_TASK PROMPT_
Please give again, word for word, the line that contains "Source: Enrichr library Reactome 2022" and every line after it to the end of the data, with no other lines.

_MATERIAL FOR THE TASK_
***

Organism: Homo sapiens
Source: Enrichr library Reactome 2022
Set type: genes taking part in a curated pathway
Resource: https://reactome.org/download-data

Genes (17):
GRIP2, PRKCG, NSF, AP2A2, GRIA3, AP2M1, GRIA2, PRKCB, LGALS12, PICK1, PRKCA, GRIA1, TSPAN7, GRIA4, AP2S1, AP2B1, AP2A1

Set: Trafficking Of GluR2-containing AMPA Receptors R-HSA-416993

***

_RESULT FOR THIS EXERCISE_
Source: Enrichr library Reactome 2022
Set type: genes taking part in a curated pathway
Resource: https://reactome.org/download-data

Genes (17):
GRIP2, PRKCG, NSF, AP2A2, GRIA3, AP2M1, GRIA2, PRKCB, LGALS12, PICK1, PRKCA, GRIA1, TSPAN7, GRIA4, AP2S1, AP2B1, AP2A1

Set: Trafficking Of GluR2-containing AMPA Receptors R-HSA-416993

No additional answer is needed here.